Robert’s experiences of boredom and panic were multi-determined. For one, they could be understood as reflecting the dramatic decline of IT’s importance in general, which he described as “a humbling, crushing blow.” In this, his identity had primarily been defined through climbing, aspiring, reaching and scheming. Now there was apparently nowhere to go and nothing to climb. Yet, the timing and organizational context of these emotions also served to reveal some potential intelligence about the adaptive, and in some ways maladaptive, processes that had evolved since the concept of the compelling space first emerged in the consultation process. Eventually, one explanation seemed to make sense: Robert had lost his own compelling space.

For Robert’s concept of a “compelling space” to exist, certain organizational conditions were present. First and foremost, in spite of the emotions that were stimulated, there was always enough containment within the structure of pairs to enable a certain amount of psychological security to prevail for work to take place. Indeed, the pairs interacted and related to one another over a long enough period of time for trust and loyalty to develop. Thus the individual was not simply as good as his or her last performance. Mistakes or disagreements could be seen in context.
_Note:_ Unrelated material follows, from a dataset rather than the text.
Column: 41598_2019_53391_MOESM2_ESM.xlsx-DOWNinKO-Gene_ID
Caption: samples against all the GLUL−/− samples, pairing the culture conditions in our analysis, where 9**1**  Supplementary File 1 - WT vs KO
Genes (1113): TSPAN13 P3H4 CEP76 USP22 C19orf47 APOE IGFN1 ZNF677 KIAA0753 NLRC5 ZNF558 CDKN2B DBN1 STARD3 SDC1 CHD5 SHISAL1 PCYT2 MYO18A SNN TLE3 MLH3 MCOLN3 PPP4R1 RALGDS CNP NETO2 HS6ST1 TLE1 SP110 PI4KA SOX4 ZDHHC12 NKIRAS2 ZNF461 FCGRT CDH3 CLTA OSMR CD276 HAUS5 ALPP PLPP2 BRWD1 ESRP1 NAB1 QPCT KCTD17 TYMS SMARCC2 DCAF7 SIRPA COL12A1 EPB41L3 SNAP29 CALM2 SLC16A14 MARK4 HERC5 RABEP1 NAPG SCRN2 YBX3 KIAA0319 PRR36 MAP3K5 PMAIP1 ZNF471 AACS DZIP1 PML COX6B1 SUZ12 FIGNL1 HLA-F RASSF2 PIM2 MARCKSL1 MN1 TP53I13 NTN1 ZFAND5 XYLT2 DDX42 MYL6 CIB2 OFD1 APOL2 LSAMP MMP16 ZNF335 LSR ANKIB1 SFN ITPKC CXADR NOG PCDHAC2 GUCY1A2 GGT1 KIF23 ZNF737 E2F7 ZNF578 TPPP WNT9A SCUBE2 PTP4A1 SLC4A3 IQSEC1 INTS1 CDC50A FECH ACOT7 MAP2 H2AZ2 PLEKHG6 SCARA3 CD164 SNPH SLC22A23 SEPTIN5 MIEN1 ARHGEF17 CANT1 NEDD9 DENND4C HAP1 COL14A1 PTGER4 MEST SMAD7 THRA YBX2 USP14 BASP1 PTGR3 CD2AP MYL12B HDAC5 LIPG DPY19L3 LTBP1 ERBB2 JPH3 RFLNB PNPLA6 MDGA1 SRC RAB11FIP4 NR1H2 SCIN KRT80 ATP6AP2 F2RL1 ATP5F1A HOXB7 FASN CABIN1 RRM2 TNFRSF11A FOXA2 ATP8B1 TENT5A MMP15 TUBGCP6 TTC9 SLC12A7 EPCAM EPHA6 HOOK1 IGFBP5 PTPRM LAMP2 GPR37 STAT3 ELMO2 ST8SIA2 SETX IFT27 SAT1 PSTPIP2 MDM2 MAP1LC3A ZNF516 NF2 MED12 LMNTD2 MALT1 RHOT1 FGD4 TOB1 TMEM132E BAG6 ELFN2 EGFL7 SOCS6 GNS SETBP1 MBD1 CAV1 ULK2 TRAFD1 BEND4 DPP7 TNC MEIS3 MAN2A2 GSAP IRS4 TUFT1 CXXC1 LRRC4 SIRT7 ZFP30 IFI27L2 NLGN2 IAH1 CUL9 BMP3 ZCCHC2 BMP1 DYM FBLN1 VWA5B2 ZNF567 ZNF43 ORMDL3 H2AC11 TMC4 SUPT5H TMTC1 KDF1 ATXN7L3 ZNF227 HAPLN3 TMEM170B PIAS2 RNF122 DST WDR7 IL20RA KIAA1549L TAFA5 EPHA10 SERTAD1 ECM1 SPINT2 ZNF256 FN3K IL17RA WNT7B RNMT SEMA5B TEAD3 GPC3 ACADVL FXR2 EPHB6 FGD6 DEDD2 ZNF793 APLP1 KRT17 PCDH17 HCN2 MOV10 EFNB1 KANK2 CD109 SYNM PRSS3 GPATCH1 PAXBP1 ST14 ZNF512 ITGA1 IGSF3 SLC25A29 PHLPP1 GRB7 SIM1 TRIB2 GNG11 ULK1 ZNF667 TENM3 TGIF1 TSPYL2 SHKBP1 PDGFD SMO COL4A4 ARHGEF5 LGALS8 ACTBL2 RARS2 NENF TAP1 LAMA4 UBE2QL1 MAP3K10 NOTCH1 TMEM255A ADGRG2 ZNF407 PAPLN WLS FREM2 SCN9A CCKBR PEPD DCDC2 FAM111B L3MBTL3 SBK1 TTC13 SEMA4B CYP1B1 ZNF404 MAP2K3 TRIM58 NCKAP5L CHRD ITGA6 TSPOAP1 LTBP2 NFATC1 SERPINB9 SH3TC1 STRA6 RAB5B PPIL2 FUBP3 SMARCA2 GAPDH C2CD2 ARMH4 RNFT2 TIMM50 KDSR ZNF45 JAG1 CLSTN2 KLHL15 WFDC2 RAB4B TRAM2 PIGO GARIN5A PAF1 RUNX3 EZH1 MGAT3 PCSK1N OLIG1 ZCCHC12 NPTN PLEKHG1 MED25 MRS2 NIPA1 G6PC3 ADAMTS7 PCSK9 PSMD11 PIMREG WDR1 CDK12 TSPAN12 GAS7 PASK MEOX2 FNBP1 DPY19L1 TBKBP1 IGFBP7 SNX22 GPRC5C MBTPS1 ZNF841 FANCI TMBIM1 CITED2 ITGA3 RGS3 MPRIP APOBEC3B PLBD1 SYNE2 CELSR2 CST3 AP2A1 SPARC COL4A3 GMPR IRF6 ARHGAP33 CDC42BPG ADAMTS8 TCEAL3 TGFB1 SIM2 WSB1 NFIB WTIP FZD2 MFGE8 STX8 FOSL2 CNNM1 APP GDF11 SOX3 LAMB2 CDK16 PLEKHG4B MAPK1 ZSCAN18 CEMIP2 EPS8L2 TOP3B CAPNS1 PPL MPZL2 B3GALNT1 CTDP1 THBS4 FAAP24 ANKRD6 MCTP2 CDCP1 SLFN11 EPG5 TTC3 TOX3 TRAF5 RABAC1 MMP2 ANKLE2 RASSF7 KCNK2 RAB12 COL6A2 TBCD RETREG2 CTSV SAMD4B LONRF2 BACE2 IRF5 COCH PTN IFI6 MANEA SHMT1 BECN1 ZNF419 TWSG1 ACSL3 POLI KLHL4 GATM COL2A1 TSHZ1 NREP HSPG2 FMNL1 ACAT2 MAP3K3 CLDN1 RPRM SPIRE1 GPI ARHGAP27 FBN2 TXNL4A ABHD15 PLXNB2 ZNF283 BLTP2 FANCD2 TBX18 DNAJA1 CD9 EMC10 ASTN1 CNTN4 NARF ZNF525 RAI1 SLC30A3 ITGB4 CLDN7 ADGRG6 FAT1 RNF152 STING1 VEGFC ALDH1A3 ATP9B MARVELD3 ZNF93 ZFP82 CASP4 NEURL1B KRT8 TMEM200C TGOLN2 MYH14 TRIP12 CCDC3 ARFGEF3 AKAP10 CCNE1 NARS1 PITPNA GFRA1 MICAL1 CMBL PEG10 MGAT4B PDE8B RHPN2 ABCA2 PFN1 AR OSR1 FADS2 ACLY TTYH3 CLIP3 ZNF571 FKBP9 ENO2 FMR1 IGFBP2 NTS SLC6A8 PIEZO2 TADA3 DDR1 NUCB1 SCN1B HSBP1L1 CAPN7 SULT1A1 SLC6A6 CLU CENPV FAM20C HAUS1 DNAJC15 PPP1R9B COL5A1 NEDD4L ZNF71 VLDLR CLIP2 MTURN LASP1 LPIN2 HID1 ARPC4 RRAGD DHCR24 WDR81 GLDC NFE2L1 ERICH5 GBGT1 CLSTN3 HLA-A MEIOC RBCK1 PDZD4 FNBP1L CHRNB1 ADAMTS2 ACO2 ZNF135 C1QL1 LGALS3BP LRP3 COA3 TMEM25 OBSL1 FAM171B MTCL1 COL4A2 OGFR TRAF4 ZNF300 FKBP11 MAP6 SLC25A1 SPAG6 DPYSL2 SEMA5A SYNE1 EGLN2 RUNX2 TSTD1 CENPU LRRC45 URI1 ZNF570 KIAA0930 PCDHGC3 UBE2L6 SERINC2 EZR RBP7 NACAD FAM111A ECEL1 PRPF8 LNX1 PKP2 FLNA LRFN1 PPARD ZNF334 C6orf132 PLA2G15 ABHD2 SPECC1 ZNF600 MYH9 IQGAP1 KCNH2 NPTX2 RHOD DCAF12 LRATD1 PROM1 CBX1 GNL1 ATOSB CALCOCO1 COASY FGF12 RIPPLY3 TMEM200B LBH ZNF304 RALBP1 LAMC2 PHF3 ITM2C MIEF2 IDH1 ADAM23 GRAMD1A RAB3B MAN2B1 CYBC1 SACK1G EFR3B SORT1 CDYL2 ZNF226 FBXO17 BOK LAMA3 DAZAP2 NUP210 SIPA1L2 POR LAMA5 ZNF354C BCAM ZNF529 PRKD2 TUBB6 ACTB THOC1 KLF4 SMCHD1 RAB11A RGL2 SKIC2 JUP RTN4R MEX3B ZNF222 TIAM1 MYO5C CENPX INPP5K FAM131B SLC2A3 SLC25A4 DCLK1 GALNT13 EXOC7 ZNF90 MFSD6 MEX3C POU3F2 GALNT3 CORO6 AKT2 WSCD1 ESS2 RTTN FBXO41 PPP2R2C PXMP4 BMF PON2 CEP78 STXBP6 RESF1 GIT1 LAMC1 CEP89 TIMM21 ITSN1 SEPTIN3 ZNF28 MARCHF6 YES1 TPBG LIMD2 LMF2 SUN1 NCBP3 PIGT SPINT1 ERBB3 NFATC2 SLC35D2 LLGL1 BAMBI SMCR8 DCTD DNER CAPN10 RETREG3 TMX3 SPAG5 ABR ACTN4 SELENOO PIANP LAMA2 MYO6 SEZ6L2 SLC15A1 C20orf96 ZFP28 INPP5D ITGB8 SP100 MATN2 NT5C3B ZNF513 PKM ATP13A2 NPEPPS HLA-E GNAL STRIP2 TMSB4X ERAL1 NPTXR LMAN1 MLF2 SOCS3 EIF3K CACNB3 STARD4 CLPTM1 KIF1A SLC66A2 RFTN1 XRCC1 SGCE RYR1 UNC45A CCDC69 PLEKHM1 HDAC6 GLUL ONECUT2 PPP1R26 ELAC2 DMAC2 CEP192 TP53INP2 C19orf12 GSDMD P4HTM ARHGAP44 POMT1 SUPT6H CPVL GXYLT1 PROSER3 FDXR CUL7 WSB2 TRABD2A GNPTAB ZNF141 RNF215 SCML1 PALM SIX3 ACAA2 CHD3 PPP2R2B PIGN SMAD2 ZNF850 JADE2 CPD ITGA7 TPRN MSL1 CSRP1 BCL2L11 MBD2 CXCL16 MICB NUMBL IRF4 POP4 MAP2K4 ADAM12 DOP1B ZFP14 RAB5C NSUN7 TLCD3A TMEM97 ESYT1 PIK3C3 RAB40B EFTUD2 CCBE1 ANKFY1 PLXNA3 B3GALT5 TJP2 RNF11 KIF3B PODXL SALL3 BTD USF2 CARD11 AP1B1 CDH7 PSMD1 LAMB3 RELCH GRN NDEL1 CAP2 GPR137B ZNF219 ARHGEF40 UNC119 RAB34 NPNT RNF167 B4GALT5 CGREF1 CAMK2B CRLF1 ZNF486 REV3L L3MBTL4 ELK3 PFDN6 SH3GL2 FZD1 NTN4 CYP4X1 PTGFRN TLN1 PEX6 ME2 SLCO3A1 VPS4B NALCN NXN HES6 GRIA3 ADAMTS1 ARK2N STAT2 ZZEF1 SYT9 BICD2 RAB27B RINL TICRR PARP14 CTIF TNRC18 ZNF880 ZNF711 SAMD5 PPP1R14C ACOXL CYBRD1 GOLGA8A MAPK7 GPRASP1 NSDHL SMTNL2 LSS TBCB SPTB MYO5B HEXIM1 TNFRSF10A NTNG2 RGL3 ERAP2 PLEK2 ZNF230 TLX1 YPEL1 LRFN3 EDIL3 CORO2B KRT19 SAMD9 FRRS1L ZNF528 ANOS1 OAS3 NPDC1 ZNF234 ZP3 SPOPL IFIH1 BTG2 EFCAB14 PLD3 LHFPL4 CXCR4 TIMP2 AIF1L HTRA1 CHODL ZIK1 AIFM2 FLII CTDNEP1 KRT18 SOX9 ZNF671 TOP2A MYO1C DCHS2 COPS3 FLOT2 FGF13 GUCD1 ZNF875 SLFN12 KSR1 GSN PGR ZFP36 SIPA1L3 SMC1A SBF1 SCAMP2 PIN4 ECHDC3 AGRN SNRPD3 PAFAH1B3 ARHGEF1 NR4A2 MYH10 MYLIP DCHS1 POMGNT1 IMPA2 ZNF385A NPC2 HLA-C BRI3BP GPRC5A ERMP1 SEMA3C FLRT2 AP2B1 DAG1 PBXIP1 COQ8B LRRC7 GABRB3 NPTX1 PAK4 ALDH5A1 CYB5R3 MICA CRTAC1 HIP1 LLGL2 PLEKHG2 CNN1 CTSZ CYTH2 MYCN TBC1D17 BICDL1 VSTM2B GPS1 TBC1D5 MYO10 GPC1 SORL1 NRCAM VCP HLA-B CNKSR2 CDKN1A STAT1 TFPI2 ADAMTS5 IRS1 NYNRIN ITGAV INPP4B FXYD5 COL21A1 SLC27A3 IGF2 ACSS2 MAN1A1 PSME1 MAPK4 ASAP2 ENPP4 TPR ZNF236 MOB1A RNF38 MX1 GAS2L1 SLC48A1 HIP1R AASS TDRP NEFH CADM4 NRBP1 EPHA7 PHKA2 THBS1 PTPN6 GCA HNMT USP5 GOLM1 EFNB3 ADAR TNFAIP1 RCN2 SIRT2 SMAD4 SDR42E1 FN1 SDF2 SLFN13 TMEM147 IRF7 ANXA1 PHF12 FAT4 POLR2I VPS13A PSMD8 RNF208 ZNF576 MYO5A LDLRAD4 PATJ ECHDC2 EBP DROSHA MICAL3 MXRA8 ADGRB1 SLC16A7 SLC22A17 OS9 CHMP1B TRIM25 ROGDI SERTAD3 MYL12A MAL2 ZNF568 PMP22 CHMP2A RBM24 TAOK1 KCNS3 VGLL4 NHSL3 TDRKH PARP12 ROR2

Within such a relationship, people could experiment, take risks, rely on hunches and intuitions and, by extension, co-create and gain new knowledge. It was from these vital components of a compelling space that personal, professional and organizational developments were able to take place. In this context, Robert’s boredom and panic could be understood as an expression of the lack of the possibility for creativity to occur. Because there seemed to be few conditions in which the prospect of new ideas could take root, he was no longer able to experience his work as providing opportunities for innovation and mental development. 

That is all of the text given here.